Dominion has several definitions.  It doesn’t have to mean domination.  In actuality, we are talking about being responsible with and for the Earth.  Why?  Because human beings reflect God’s nature, we resemble God, we possess the likeness of God.  Suffice it to say that “dominion” can point to stewardship. 

To be a steward means to manage people’s property, finances, or other affairs.  When we are God’s stewards, we’re taking care of God’s creation.  We’re responsible for the Earth God gives out of love for all beings.  Since we humans are feeling and thinking beings, then maybe we have a unique responsibility to care for the Earth and for the beings in the more-than-human world with whom we share the Earth.  We are called to be good caretakers, called to be co-creators with God and to help God mend the world. 

Moreover, there’s this beautiful concept in Judaism called tikkun olam—that human beings participate in the drama of mending the world.  We can’t passively sit on the sidelines and expect others to fix the problems that we see, not when we are called to be active co-creators with God.  Some would say that God is Light and Love.  In the act of Creation, God diminished God’s own self.  God spread Light and Love out into the world, gifting each one of us the Divine Spark—being made in the very image and likeness of God.  God needs us.  We need God.  There’s a relationship present here. 

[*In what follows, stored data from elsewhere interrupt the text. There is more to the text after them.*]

output_orthofinder_from_IAI1 (PaulineGHG/aucomana): PWY1ZNC-1
Organism: an organism or community that the file does not name
3 reactions and 4 genes.

1. sulfate adenylyltransferase (SULFATE-ADENYLYLTRANS-RXN)
   H+ + ATP + sulfate ⇌ adenosine 5'-phosphosulfate + diphosphate  (cytosol)
   Genes: (CP000802_1_2881) or (CP000802_1_2880)

2. adenosine 5'-phosphosulfate kinase (ADENYLYLSULFKIN-RXN)
   adenosine 5'-phosphosulfate + ATP → H+ + 3'-phosphoadenylyl-sulfate + ADP  (cytosol)
   Genes: CP000802_1_2879

3. 3'-phosphoadenosine 5'-phosphosulfate reductase (1.8.4.8-RXN)
   3'-phosphoadenylyl-sulfate + a reduced thioredoxin → adenosine 3',5'-bisphosphate + an oxidized thioredoxin + sulfite + 2 H+  (cytosol)
   Genes: CP000802_1_2893

Genes: CP000802_1_2893, CP000802_1_2879, CP000802_1_2881, CP000802_1_2880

When we help God mend this beautiful world of ours, we spread some of that Light and Love and give these gifts back to God!  Greg Mobley (my Old Testament professor) describes tikkun olam by writing: “Before time, the blinding Infinite Light exploded into a billion sparks . . . this creation of the many left the One diminished.  It is the sacred duty of every person to let his or her [their] little light shine, shine, shine, one good deed at a time, and thus restore the full brilliance of the Light of Lights.”[7] 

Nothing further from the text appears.